The seeing and beeing seen of dime museums can also be interpreted using Flusser's essay on masks. The person, argues Flusser, is a "nodal intersection in the mutually intersecting social feilds" that is given meaning and becomes visible by the wearing of masks. The design of these masks is inter-subjective, says Flusser. "The 'I' is not only the wearer of a mask but also a designer of masks for others. Thus I 'realize' myself not only whenever I dance in masks, but equally whenever I, together with others, design masks for others" (106). The dime museum then, can be identified as a place where masks are both danced in an designed for others. Victorian Americans realized and affirmed their own masks by collectively designing freak masks for the performers. Simmilarly, the dime museum freak shows can be considered very black boxed in the sense that the 'mask' of the freak entirely conceals the humanity of the performer and the construction of a human curiosity.
Freak Shows and Photography
Photography played an important role in dime museums and several men, most notably Matthew Brady and Charles Eisenmann, made fortunes photographing freaks. Freak carte de visites were sold as sourveneirs, giving the opportunity for patrons to take home and recreate the titillation of freak shows in the privacy of their own home, essentially hacking the dime museum. As Wolf notes in her analysis of the story of Leonitus in Plato's Republic, "the ethical ban on looking and the erotic need to look (scopophilia) are presented as conflicting, but by giving in to his desire to look Leontius is no longer the perpetrator but the victim, no longer the looker but the looked at. In Plato’s tale the corpses arouse the voyeurism of the viewer...and are thus themselves to blame for being looked at. Simmilarly, Dime museum freak shows reversed the blame from looker to looked at and were thus a venue of socially sanctioned scopophilia.
Death of the Dime Museum
Dime museums, as cheap but respectable forms of entertainment, began to fall out of favor and disappear in the early twentieth century with the rise of film and vaudeville. Thus the freak shows were remediated and went to die in more low-brow forms of entertainment, specifically as sideshow acts in carnivals.
- Bogdan, Robert. Freak Show: Presenting human oddities for amusement and profit. University of Chicago Press, 1988.

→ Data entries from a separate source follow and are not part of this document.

# regulation of peroxisome organization

Organism: Bos taurus
Source: Gene Ontology annotations
Aspect: biological process
Evidence codes: IEA electronic annotation

Any process that modulates the frequency, rate or extent of peroxisome organization.

Genes annotated directly (3):
- DNM1L (dynamin 1 like): involved in, IEA
- MAVS (mitochondrial antiviral signaling protein): involved in, IEA
- PJVK (pejvakin): involved in, IEA

Identifier: GO:1900063
Synonyms: regulation of peroxisome organisation
Parent terms: is a regulation of organelle organization
Regulates: regulates peroxisome organization
Set: BS-181
Species: Homo sapiens
Database: KEA3, KinomeScan library
Content: kinases bound by a drug in KINOMEscan assays

Kinases bound (36):
ALK CDK15 CDK7 CLK1 CLK2 CLK3 CLK4 CSF1R CSNK1A1 CSNK1A1L CSNK1D CSNK1E CSNK1G3 DYRK1A DYRK1B DYRK2 FLT3 GRK7 HIPK1 HIPK4 KC1G2 KPCD1 KPCD2 KPCD3 KPCT
MAPK15 MET MINK1 MYLK PHKG1 PHKG2 RPS6KA3 SLC12A7 STK33 TTK VRK2
Organism: Homo sapiens
Source: RegNetwork

Targets (12):
BCL2, BID, CCNA1, CCNA2, CEBPA, CRABP1, CXCR4, GFI1, ID2, JUP, LEF1, SOX9

Regulator: ZBTB16 (zinc finger and BTB domain containing 16)
nuclear type mitochondrial complex I deficiency 17
Xenopus laevis, Alliance of Genome Resources disease annotations

A nuclear type mitochondrial complex I deficiency that has material basis in homozygous or compound heterozygous mutation in the NDUFAF6 gene on chromosome 8q22.1.

Identifier: DOID:0112078
Synonyms: MC1DN17
Parent terms: is a autosomal recessive disease; is a nuclear type mitochondrial complex I deficiency
Evidence codes: IEA electronic annotation

Associated genes (2):
- ndufaf6.L (NADH:ubiquinone oxidoreductase complex assembly factor 6 L homeolog): implicated via orthology, IEA based on NDUFAF6 (Hsa)
- ndufaf6.S (NADH:ubiquinone oxidoreductase complex assembly factor 6 S homeolog): implicated via orthology, IEA based on NDUFAF6 (Hsa)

- Chemers, Michael M. Staging Stigma: A critical examination of the American freak show. Palgrave Macmillan, 2008.
- Crary, Johnathan. Techniques of the Observer: On vision and modernity in the nineteenth century. MIT Press, 1992.

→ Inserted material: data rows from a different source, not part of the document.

GSC2 (goosecoid homeobox 2)
Homo sapiens, ChEA3, ARCHS4 co-expression library

Content: the 300 genes whose expression follows the factor's most closely across public RNA-seq samples

Co-expressed genes (300):
ZPR1P1, CACYBPP3, UBA52P5, OR11H2, ATP5PBP4, SLC25A6P6, OR10J1, METTL25, OR5M8, SEPTIN7P7, ZNF729, DNM1P34, PYHIN5P, GGT8P, USP9YP27, OR7E41P, IGHVII-30-1, OR11K1P, RARRES2P9, MRPS33P4, SNX18P4, OR10V2P, E2F6P1, ENPP7P9, ACTR3BP3,
KNOP1P3, ASS1P4, ASB9P1, ZNF80, OR13C5, MEP1AP4, CTAGE12P, PDSS1P2, IGHVIII-38-1, LAG3, OR2D3, SEPTIN14, COPS5P1, SETP1, TBC1D3P2, RAD21L1, IGKV2-38, CCDC185, IGHV3-50, CCL3L1, PHKG1P4, CCL3P1, ZEB2P1, ELOCP29, FLT4,
CCL4L2, TRIM51EP, OR6C4, TUBBP6, SRRM1P2, TRAJ28, SMCO3, ADAM21, LYPLA1P2, GAS2L1P2, OR2Y1, IGLCOR22-2, KLF18, CCER1, UNC93B3, MAGEC2, TRAJ47, TMCC1P1, KLHL3, YRDCP3, ENSAP1, KRT18P44, BTG3P1, HIGD1AP1, SAPCD2P4,
ZNF596, NDUFS5P5, RPL18AP8, ELOA3BP, CYP3A54P, AOX3P, IGKV2OR22-3, TOPAZ1, TRBJ2-6, MAN1A2P1, HAUS1P3, PGPEP1L, PRELID3BP2, MARK2P10, MTND6P3, REPS2, PFN3, SEPTIN7P6, LCE3C, MTND6P4, CES5A, UBA52P7, STPG3, FRMPD2B, DNAJB3P,
THUMPD1P1, KCNA6, ABHD17AP8, OR56B1, TSPY3, OR2J4P, LRTM3, TMSB4XP2, MTCYBP18, OR2T10, CALHM4, CACYBPP1, ACTG1P16, ZNF317P1, ERVFRD-3, CUBNP3, VN1R34P, MROH2B, UBA52P9, IGLV3-22, NANOS2, HMGN2P22, NUDT7, IGKV3OR2-5, TSPY7P,
RPL23AP44, SENP5, OR11H1, DNM1P28, HMGB3P14, RPS16P8, NPAP1P6, OR1F12P, CLK3P2, MTND3P25, PASD1, KRT8P24, NXF4, RPL21P54, NCAPGP1, FNDC8, UBA52P3, ZNF79, SRRM4, SLC25A52, OR5AR1, PRADC1P1, BEND4, MTND4LP5, KRTAP10-5,
LTO1, RIC3, H1-7, SNX19P2, GAD1, TLR12P, USP9YP21, SIRAL2, SIGLEC29P, OR5H4P, UNC93B6, NDUFB9P3, BMS1P9, RPS3P1, ODF1, TRAV29DV5, CIMAP1D, OR8B7P, TGM5, VDAC1P9, AFAP1L2, EIF4BP4, TRDV1, STK31, OR11H6,
CDV3P1, ANKRD30BP3, OR9M1P, CD3D, EMBP1, SPATA4, PPIAP16, ADAD1, ME2P1, CD27, CCL3L3, MTCO1P28, FAM27E2, COX8C, SLC32A1, EVX2, SPATC1, SPACA4, LRTM1, ABCB10P1, TMEM174, LRRC27, OR2A4, GMNC, OR51A5P,
MTND6P22, FAM27D1, TRAV13-1, UBL4B, CTAGE3P, ZNF540, PRAMEF32P, DIS3L2, SLC35G3, PDE1A, CICP24, GEMIN8P2, CT47A1, OR8V1P, CYP4A27P, MTCO1P2, ADAM29, NPIPB9, SIGLEC15, GARIN5B, ZNF770, PGBD4, TSPY10, AMH, ARHGAP42P3,
POLR2CP1, VN1R20P, GLCE, DUX4L52, MDM2, GUCY2GP, MRPS6P4, MTCYBP11, PCDHB1, SNRPGP17, RIOK3, CORT, OTOA, RBM17P1, H3-3B, CD2, TMSB4XP8, RRN3P1, ADCY10P1, FRG2JP, NPY4R2, LRRC37A6P, MTCO2P4, OR51F1, SNX33P1,
SERP1, LRRC37A11P, EIF4A1P7, PPATP1, LMOD3, CAPZA3, ZNF418, GOLGA8DP, CCL4, RNF148, MZT1P2, KASH5, SNX18P8, THAP12P5, ZNF766, DLX6, POM121L2, C20orf204, CCL3, FOXD4L6, CENPM, PKP4P1, PLCXD2, NUP35, SPATA31D1,
SSU72L3, MRPS33P3, PGAM3P, CDRT15L2, LPIN3, BMS1P10, ARMC5, SLC25A31, MTCO2P22, CIAO2AP2, S1PR2, ANKRD54P1, KSR2, OR2G3, CRYGS, OR4X2, TSGA10IP, CPHL1P, ZNF578, OR52K2, LRIT1, SBNO1, SUPV3L1, OR6X1, TTK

- Craton, Lilian. The VIctorian Freak Show: The significance of disability and physical differences in 19th century fiction. Cambria Press 2009.
- Dennett, Andrea Stulman. Weird and Wonderful: The dime museum in America. New York University Press, 1997.
- Flusser, Vilem. The Shape of Things: A philosophy of design. Reaktion Books Ltd., 1999.
- Stillman, Johnathan. "An American Showman: P.T. Barnum: Promoter of 'freak shows' for all the family". Historian; Autumn 2007; 95; Platinum Periodicals pg. 16.
- Thompson, Rosemary Garland. Extraordinary Bodies: Figuring disability in American culture and literature. Columbia University Press, 1997.